29. GramPositiveBiomass auto biomass (bio1)
   41.2914 ATP + 0.00793966 NAD + 0.00793966 NADP + 0.00793966 CoA + 0.00793966 FAD + 0.00793966 Pyridoxal phosphate + 0.00793966 S-Adenosyl-L-methionine + 0.261005 L-Glutamate + 0.00793966 Heme + 0.00793966 Mn2+ + 0.409331 Glycine + 0.00793966 Zn2+ + 0.267561 L-Alanine + 0.0424026 GTP + 0.323695 L-Lysine + 0.148326 L-Aspartate + 0.00793966 GSH + 0.00793966 Sulfate + 0.193398 L-Arginine + 0.0261242 CTP + 0.261005 L-Glutamine + 0.216753 L-Serine + 0.00793966 TPP + 0.00793966 Cu2+ + 0.113498 L-Methionine + 0.0282247 UTP + 0.00793966 Ca2+ + 0.0544956 L-Tryptophan + 0.176189 L-Phenylalanine + 41.257 H+ + 0.11104 L-Tyrosine + 0.056954 L-Cysteine + 0.00793966 Tetrahydrofolate + 0.00793966 Cl- + 0.34746 L-Leucine + 0.0166501 dATP + 0.00793966 Putrescine + 0.0819482 L-Histidine + 0.161028 L-Proline + 0.148326 L-Asparagine + 0.00793966 Co2+ + 0.307716 L-Valine + 0.186842 L-Threonine + 0.00793966 Calomide + 0.00793966 10-Formyltetrahydrofolate + 0.00793966 K+ + 0.00793966 Riboflavin + 0.0102266 dGTP + 0.00793966 Mg + 0.00793966 Spermidine + 0.270429 L-Isoleucine + 0.00793966 5-Methyltetrahydrofolate + 0.0102266 dCTP + 0.0166501 TTP + 0.00793966 Siroheme + 0.00180606 Bactoprenyl diphosphate + 0.00793966 Fe2+ + 0.00793966 fe3 + 0.00180606 tcam + 0.00793966 ACP + 0.00793966 2-Demethylmenaquinone 8 + 0.00793966 Menaquinone 8 + 0.00858713 phosphatidylethanolamine dioctadecanoyl + 0.00858713 Phosphatidylglycerol dioctadecanoyl + 0.00793966 Ubiquinone-8 + 0.00180606 Peptidoglycan polymer (n subunits) + 0.00180606 glycerol teichoic acid (n=45), linked, unsubstituted + 0.00180606 glycerol teichoic acid (n=45), linked, D-ala substituted + 0.00180606 glycerol teichoic acid (n=45), linked, glucose substituted + 0.00858713 Diisoheptadecanoylphosphatidylethanolamine + 0.00858713 Dianteisoheptadecanoylphosphatidylethanolamine + 0.00858713 Diisoheptadecanoylphosphatidylglycerol + 0.00858713 Dianteisoheptadecanoylphosphatidylglycerol + 0.00180606 Stearoyllipoteichoic acid (n=24), linked, unsubstituted + 0.00180606 Isoheptadecanoyllipoteichoic acid (n=24), linked, unsubstituted + 0.00180606 Anteisoheptadecanoyllipoteichoic acid (n=24), linked, unsubstituted + 0.00180606 Stearoyllipoteichoic acid (n=24), linked, glucose substituted + 0.00180606 Isoheptadecanoyllipoteichoic acid (n=24), linked, glucose substituted + 0.00180606 Anteisoheptadecanoyllipoteichoic acid (n=24), linked, glucose substituted + 0.00180606 Stearoyllipoteichoic acid (n=24), linked, N-acetyl-D-glucosamine + 0.00180606 Isoheptadecanoyllipoteichoic acid (n=24), linked, N-acetyl-D-glucosamine + 0.00180606 Anteisoheptadecanoyllipoteichoic acid (n=24), linked, N-acetyl-D-glucosamine + 0.00180606 Stearoyllipoteichoic acid (n=24), linked, D-alanine substituted + 0.00180606 Isoheptadecanoyllipoteichoic acid (n=24), linked, D-alanine substituted + 0.00180606 Anteisoheptadecanoyllipoteichoic acid (n=24), linked, D-alanine substituted + 0.00858713 Stearoylcardiolipin (B. subtilis) + 0.00858713 Isoheptadecanoylcardiolipin (B. subtilis) + 0.00858713 Anteisoheptadecanoylcardiolipin (B. subtilis) + Protein biosynthesis + DNA replication + RNA transcription → 45.354 H2O + 41.257 ADP + 41.2491 Phosphate + 0.1849 PPi + 0.00793966 Dimethylbenzimidazole + 0.00793966 Cobinamide + Biomass + 0.00793966 apo-ACP + 0.00722423 Peptidoglycan polymer (n-1 subunits)  (cytosol)
One subsystem of SRR9220403.asm1 (Gibbons-Lab/2021_microbiome_course_data), a genome-scale metabolic model of an organism or community that the file does not name: 8 reactions and 7 genes.
The model file names no subsystems; reactions are grouped by the subsystem or pathway that their identifiers have in BiGG, VMH, KEGG or MetaCyc.

- CTP + H2O + H+ => Ammonium + UTP in the cytosol. DCTP deaminase (EC 3.5.4.13), encoded by k141_575_26. Rhea 30335, 30336; KEGG R00568; MetaNetX MNXR97202.
- H2O + UTP => H+ + Phosphate + UDP in the cytosol. Nucleoside-triphosphatase (UTP) (EC 3.1.3.2, 3.6.1.15, 3.6.1.39, 3.6.1.5), encoded by k141_725_1. KEGG R00159; MetaNetX MNXR101933.
- Reduced FMN + UTP => DUTP + FMN C17H19N4O9P + H2O in the cytosol. RNTR4_2, encoded by k141_688_13.
- Cytosine + Alpha-D-Ribose 1-phosphate <=> Cytidine + Phosphate in the cytosol. Pyrimidine-nucleoside phosphorylase (cytosine) (EC 2.4.2.2), encoded by k141_436_30. KEGG R02296; MetaNetX MNXR103376.
- Cytidine + ITP => CMP + H+ + IDP in the cytosol. ITP:cytidine 5'-phosphotransferase (EC 2.7.1.48), encoded by k141_575_25. KEGG R00962; MetaNetX MNXR100885.
- H+ + IDP + Phosphoenolpyruvate => ITP + Pyruvate in the cytosol. Pyruvate kinase(5) (EC 2.7.1.40), encoded by k141_667_71 or k141_707_20. KEGG R00724; MetaNetX MNXR103374.
- ITP + Uridine => H+ + IDP + UMP in the cytosol. Uridine kinase (ITP:Uridine) (EC 2.7.1.48), encoded by k141_575_25. KEGG R00970; MetaNetX MNXR105164.
- CTP + Reduced FMN => DCTP + FMN C17H19N4O9P + H2O in the cytosol. RNTR3_2, encoded by k141_688_13.

Subsystem: Pyrimidine metabolism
* * * * * * *
Where a line above holds the string "Pyrimidine", copy that line.

Response:
- Cytosine + Alpha-D-Ribose 1-phosphate <=> Cytidine + Phosphate in the cytosol. Pyrimidine-nucleoside phosphorylase (cytosine) (EC 2.4.2.2), encoded by k141_436_30. KEGG R02296; MetaNetX MNXR103376.
Subsystem: Pyrimidine metabolism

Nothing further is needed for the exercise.